And while we're talking about exploiting grief, let's not forget about one of the pioneers in that field, noneother than Fat Teddy of Chappaquiddick, who has parlayed the assassination of his two brothers into a lifetime appointment to the United States Senate, where he has been free to pretty much do as he pleases, be it the instigator of the drowning death of Mary Jo Kopechne, to raiding the federal treasury for his pals in Massachusetts, to posing as some sort of moral authority when he is in fact among the most immoral of all United States Senators ever elected.

And every November, and every June, Fat Teddy will make some sort of statement regarding the "tragic loss of his brother" (Jack or Bobby, depending on the season), reminding everyone that he alone is the bearer of the Kennedy torch, and it was not unexpected after President George W. Bush showed Kennedy every possible courtesy and favor, reaching out to that fat turd in an effort to "change the tone", that Kennedy would of course respond in true leftist form, calling the President a liar, and every other kind of insulting epithet.
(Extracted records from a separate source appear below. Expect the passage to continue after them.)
209. Glucuronate transport in via proton symport Alpha-Hydroxyalprazolam Glucuronide, periplasmatic
   Alpha-Hydroxyalprazolam Glucuronide [periplasm] + H+ [periplasm] → Alpha-Hydroxyalprazolam Glucuronide [cytosol] + H+ [cytosol]

210. beta-glucuronidase reaction product export Alpha-Hydroxyalprazolam, periplasmatic
   Alpha-Hydroxyalprazolam [cytosol] → Alpha-Hydroxyalprazolam [periplasm]

211. Alpha-Hydroxyalprazolam diffusion extracellular to periplasm
   Alpha-Hydroxyalprazolam [extracellular space] ⇌ Alpha-Hydroxyalprazolam [periplasm]

212. Desmethylalfentanil Glucuronide (AM14 Glucuronide) diffusion extracellular to periplasm
   Desmethylalfentanil Glucuronide (AM14 Glucuronide) [extracellular space] ⇌ Desmethylalfentanil Glucuronide (AM14 Glucuronide) [periplasm]

213. Glucuronate transport in via proton symport Desmethylalfentanil Glucuronide (AM14 Glucuronide), periplasmatic
   Desmethylalfentanil Glucuronide (AM14 Glucuronide) [periplasm] + H+ [periplasm] → Desmethylalfentanil Glucuronide (AM14 Glucuronide) [cytosol] + H+ [cytosol]

214. beta-glucuronidase reaction product export Desmethylalfentanil (AM14), periplasmatic
   Desmethylalfentanil (AM14) [cytosol] → Desmethylalfentanil (AM14) [periplasm]

Subsystem: Transport, periplasmatic
Fucose 1-phosphate transport via phosphate antiport, periplasmatic | L-Fucose 1-phosphate [periplasm] + 2 phosphate [cytosol] <=> L-Fucose 1-phosphate [cytosol] + 2 phosphate [periplasm] | several | - | - | -
Fumarate diffusion extracellular to periplasm | Fumarate [extracellular space] <=> Fumarate [periplasm] | several | - | - | -
Fumarate transport via proton symport (2 H), periplasmatic | Fumarate [periplasm] + 2 H+ [periplasm] => Fumarate [cytosol] + 2 H+ [cytosol] | several | - | - | -
Fumarate transport via diffusion, periplasmatic | Fumarate [cytosol] <=> Fumarate [periplasm] | several | - | - | -
fumarate irreversible transport via symport, periplasmatic | Fumarate [periplasm] + H+ [periplasm] => Fumarate [cytosol] + H+ [cytosol] | several | - | - | -
fluvstatin-glucuronide diffusion extracellular to periplasm | fluvstatin-glucuronide [extracellular space] <=> fluvstatin-glucuronide [periplasm] | several | - | - | -
Glucuronate transport in via proton symport fluvstatin-glucuronide, periplasmatic | fluvstatin-glucuronide [periplasm] + H+ [periplasm] => fluvstatin-glucuronide [cytosol] + H+ [cytosol] | several | - | - | -
des-isopropyl-dihydro-fluvastatin-tetranor-glucuronide diffusion extracellular to periplasm | des-isopropyl-dihydro-fluvastatin-tetranor-glucuronide [extracellular space] <=> des-isopropyl-dihydro-fluvastatin-tetranor-glucuronide [periplasm] | several | - | - | -
Glucuronate transport in via proton symport des-isopropyl-dihydro-fluvastatin-tetranor-glucuronide, periplasmatic | des-isopropyl-dihydro-fluvastatin-tetranor-glucuronide [periplasm] + H+ [periplasm] => des-isopropyl-dihydro-fluvastatin-tetranor-glucuronide [cytosol] + H+ [cytosol] | several | - | - | -
beta-glucuronidase reaction product export des-isopropyl-dihydro-fluvastatin-tetranor, periplasmatic | des-isopropyl-dihydro-fluvastatin-tetranor [cytosol] => des-isopropyl-dihydro-fluvastatin-tetranor [periplasm] | several | - | - | -
des-isopropyl-dihydro-fluvastatin-tetranor diffusion extracellular to periplasm | des-isopropyl-dihydro-fluvastatin-tetranor [extracellular space] <=> des-isopropyl-dihydro-fluvastatin-tetranor [periplasm] | several | - | - | -
beta-glucuronidase reaction product export fluvastatin, periplasmatic | fluvastatin [cytosol] => fluvastatin [periplasm] | several | - | - | -
fluvastatin diffusion extracellular to periplasm | fluvastatin [extracellular space] <=> fluvastatin [periplasm] | several | - | - | -
D-Glucose 6-phosphate diffusion extracellular to periplasm | D-Glucose 6-phosphate [extracellular space] <=> D-Glucose 6-phosphate [periplasm] | several | - | - | -
Glucose-6-phosphate transport via phosphate antiport, periplasmatic | D-Glucose 6-phosphate [periplasm] + 2 phosphate [cytosol] => D-Glucose 6-phosphate [cytosol] + 2 phosphate [periplasm] | several | - | - | -
D-Galactonate diffusion extracellular to periplasm | D-Galactonate [extracellular space] <=> D-Galactonate [periplasm] | several | - | - | -
D-galactonate transport via proton symport, reversible, periplasmatic | D-Galactonate [periplasm] + H+ [periplasm] <=> D-Galactonate [cytosol] + H+ [cytosol] | several | - | - | -
D-Galactarate diffusion extracellular to periplasm | D-Galactarate [extracellular space] <=> D-Galactarate [periplasm] | several | - | - | -
galactarate transport in via proton symport, periplasmatic | D-Galactarate [periplasm] + H+ [periplasm] <=> D-Galactarate [cytosol] + H+ [cytosol] | several | - | - | -
galactitol diffusion extracellular to periplasm | galactitol [extracellular space] <=> galactitol [periplasm] | several | - | - | -
Galactitol transport via PEP:Pyr PTS, periplasmatic | galactitol [periplasm] + Phosphoenolpyruvate [cytosol] => Galactitol 1-phosphate [cytosol] + Pyruvate [cytosol] | several | - | - | -
galacturonate transport in via proton symport, periplasmatic | D-Galacturonate [cytosol] + H+ [cytosol] <=> D-Galacturonate [periplasm] + H+ [periplasm] | several | - | - | -
D-Galacturonate diffusion extracellular to periplasm | D-Galacturonate [extracellular space] <=> D-Galacturonate [periplasm] | several | - | - | -
D-Galactose diffusion extracellular to periplasm | D-Galactose [extracellular space] <=> D-Galactose [periplasm] | several | - | - | -
D-galactose transport via ABC system, periplasmatic | ATP [cytosol] + D-Galactose [periplasm] + H2O [cytosol] => ADP [cytosol] + D-Galactose [cytosol] + H+ [cytosol] + phosphate [cytosol] | several | 3.6.3.17 | - | -
Galactose Transport (Uniport), periplasmatic | D-Galactose [periplasm] <=> D-Galactose [cytosol] | several | - | - | -
D-Galactose Transport via Proton Symport, periplasmatic | D-Galactose [periplasm] + 2 H+ [periplasm] => D-Galactose [cytosol] + 2 H+ [cytosol] | several | - | - | -
D-Glucosamine diffusion extracellular to periplasm | D-Glucosamine [extracellular space] <=> D-Glucosamine [periplasm] | several | - | - | -
D-glucosamine transport via PEP:Pyr PTS, periplasmatic | D-Glucosamine [periplasm] + Phosphoenolpyruvate [cytosol] => D-Glucosamine 6-phosphate [cytosol] + Pyruvate [cytosol] | several | - | - | -
gamma-butyrobetaine transport, periplasmatic | gamma-butyrobetaine [cytosol] => gamma-butyrobetaine [periplasm] | several | - | - | -
Glycocholate diffusion extracellular to periplasm | glycocholate [extracellular space] <=> glycocholate [periplasm] | several | - | - | -
glucuronide-conjugate of 3-methoxy-acetaminophen diffusion extracellular to periplasm | glucuronide-conjugate of 3-methoxy-acetaminophen [extracellular space] <=> glucuronide-conjugate of 3-methoxy-acetaminophen [periplasm] | several | - | - | -
Glucuronate transport in via proton symport glucuronide-conjugate of 3-methoxy-acetaminophen, periplasmatic | glucuronide-conjugate of 3-methoxy-acetaminophen [periplasm] + H+ [periplasm] => glucuronide-conjugate of 3-methoxy-acetaminophen [cytosol] + H+ [cytosol] | several | - | - | -
D-gluconate diffusion extracellular to periplasm | D-gluconate [extracellular space] <=> D-gluconate [periplasm] | several | - | - | -
D-gluconate transport via proton symport, reversible, periplasmatic | D-gluconate [periplasm] + H+ [periplasm] <=> D-gluconate [cytosol] + H+ [cytosol] | several | - | - | -
D-glucarate(2-) diffusion extracellular to periplasm | D-glucarate(2-) [extracellular space] <=> D-glucarate(2-) [periplasm] | several | - | - | -
glucarate transport in via proton symport, periplasmatic | D-glucarate(2-) [periplasm] + H+ [periplasm] <=> D-glucarate(2-) [cytosol] + H+ [cytosol] | several | - | - | -
D-glucuronate diffusion extracellular to periplasm | D-glucuronate [extracellular space] <=> D-glucuronate [periplasm] | several | - | - | -
glucuronate transport in via proton symport, periplasmatic | D-glucuronate [periplasm] + H+ [periplasm] <=> D-glucuronate [cytosol] + H+ [cytosol] | several | - | - | -
D-glucose diffusion extracellular to periplasm | D-glucose [extracellular space] <=> D-glucose [periplasm] | several | - | - | -
D-glucose transport via ABC system, periplasmatic | ATP [cytosol] + D-glucose [periplasm] + H2O [cytosol] => ADP [cytosol] + D-glucose [cytosol] + H+ [cytosol] + phosphate [cytosol] | several | 3.6.3.17 | - | -
D-glucose transport via PEP:Pyr PTS, periplasmatic | D-glucose [periplasm] + Phosphoenolpyruvate [cytosol] => D-Glucose 6-phosphate [cytosol] + Pyruvate [cytosol] | several | - | - | -
D-glucose transport in via proton symport, periplasmatic | D-glucose [periplasm] + H+ [periplasm] => D-glucose [cytosol] + H+ [cytosol] | several | - | - | -
L-glutamine diffusion extracellular to periplasm | L-glutamine [extracellular space] <=> L-glutamine [periplasm] | several | - | - | -
L-glutamine transport via ABC system, periplasmatic | ATP [cytosol] + L-glutamine [periplasm] + H2O [cytosol] => ADP [cytosol] + L-glutamine [cytosol] + H+ [cytosol] + phosphate [cytosol] | several | 3.6.3.21 | - | -
L-glutamine reversible transport via proton symport, periplasmatic | L-glutamine [periplasm] + H+ [periplasm] <=> L-glutamine [cytosol] + H+ [cytosol] | several | - | - | -
Galantamine Glucuronide diffusion extracellular to periplasm | Galantamine Glucuronide [extracellular space] <=> Galantamine Glucuronide [periplasm] | several | - | - | -
Glucuronate transport in via proton symport Galantamine Glucuronide, periplasmatic | Galantamine Glucuronide [periplasm] + H+ [periplasm] => Galantamine Glucuronide [cytosol] + H+ [cytosol] | several | - | - | -
beta-glucuronidase reaction product export Galantamine, periplasmatic | Galantamine [cytosol] => Galantamine [periplasm] | several | - | - | -
Galantamine diffusion extracellular to periplasm | Galantamine [extracellular space] <=> Galantamine [periplasm] | several | - | - | -
L-glutamate diffusion extracellular to periplasm | L-glutamate [extracellular space] <=> L-glutamate [periplasm] | several | - | - | -
L-glutamate transport via ABC system, periplasmatic | ATP [cytosol] + L-glutamate [periplasm] + H2O [cytosol] => ADP [cytosol] + L-glutamate [cytosol] + H+ [cytosol] + phosphate [cytosol] | several | 3.6.3.21 | - | -
L-glutamate transport in via proton symport, periplasmatic | L-glutamate [periplasm] + H+ [periplasm] => L-glutamate [cytosol] + H+ [cytosol] | several | - | - | -
Major Facilitator (Mfs) Tcdb:2.A.18.6.3, periplasmatic | L-glutamate [periplasm] + Sodium [periplasm] => L-glutamate [cytosol] + Sodium [cytosol] | several | - | - | -
Glycyl-L-asparagine diffusion extracellular to periplasm | Glycyl-L-asparagine [extracellular space] <=> Glycyl-L-asparagine [periplasm] | several | - | - | -
Glycyl-L-asparagine transport via ABC system, periplasmatic | ATP [cytosol] + Glycyl-L-asparagine [periplasm] + H2O [cytosol] => ADP [cytosol] + Glycyl-L-asparagine [cytosol] + H+ [cytosol] + phosphate [cytosol] | several | - | - | -
Glycyl-L-aspartate diffusion extracellular to periplasm | Glycyl-L-aspartate [extracellular space] <=> Glycyl-L-aspartate [periplasm] | several | - | - | -
Glycyl-L-aspartate transport via ABC system, periplasmatic | ATP [cytosol] + Glycyl-L-aspartate [periplasm] + H2O [cytosol] => ADP [cytosol] + Glycyl-L-aspartate [cytosol] + H+ [cytosol] + phosphate [cytosol] | several | - | - | -
glycine betaine diffusion extracellular to periplasm | glycine betaine [extracellular space] <=> glycine betaine [periplasm] | several | - | - | -
Glycine betaine transport via ABC system, periplasmatic | ATP [cytosol] + glycine betaine [periplasm] + H2O [cytosol] => ADP [cytosol] + glycine betaine [cytosol] + H+ [cytosol] + phosphate [cytosol] | several | - | - | -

The Jersey Gyrls and their ringleader Sheehy, and the Wellstone Exploiters, not to mention Cindyrella of Vacaville, had a prime example to emulate, and that example has been in the U.S. Senate since 1962.

About 43 years too long.


21 posted on 08/20/2005 6:21:18 PM PDT by Mad Mammoth (Cindy Sheehan = Possessed by the Rachel Corrie demon. Same Hate, Same Foul Taste, Less Calories.)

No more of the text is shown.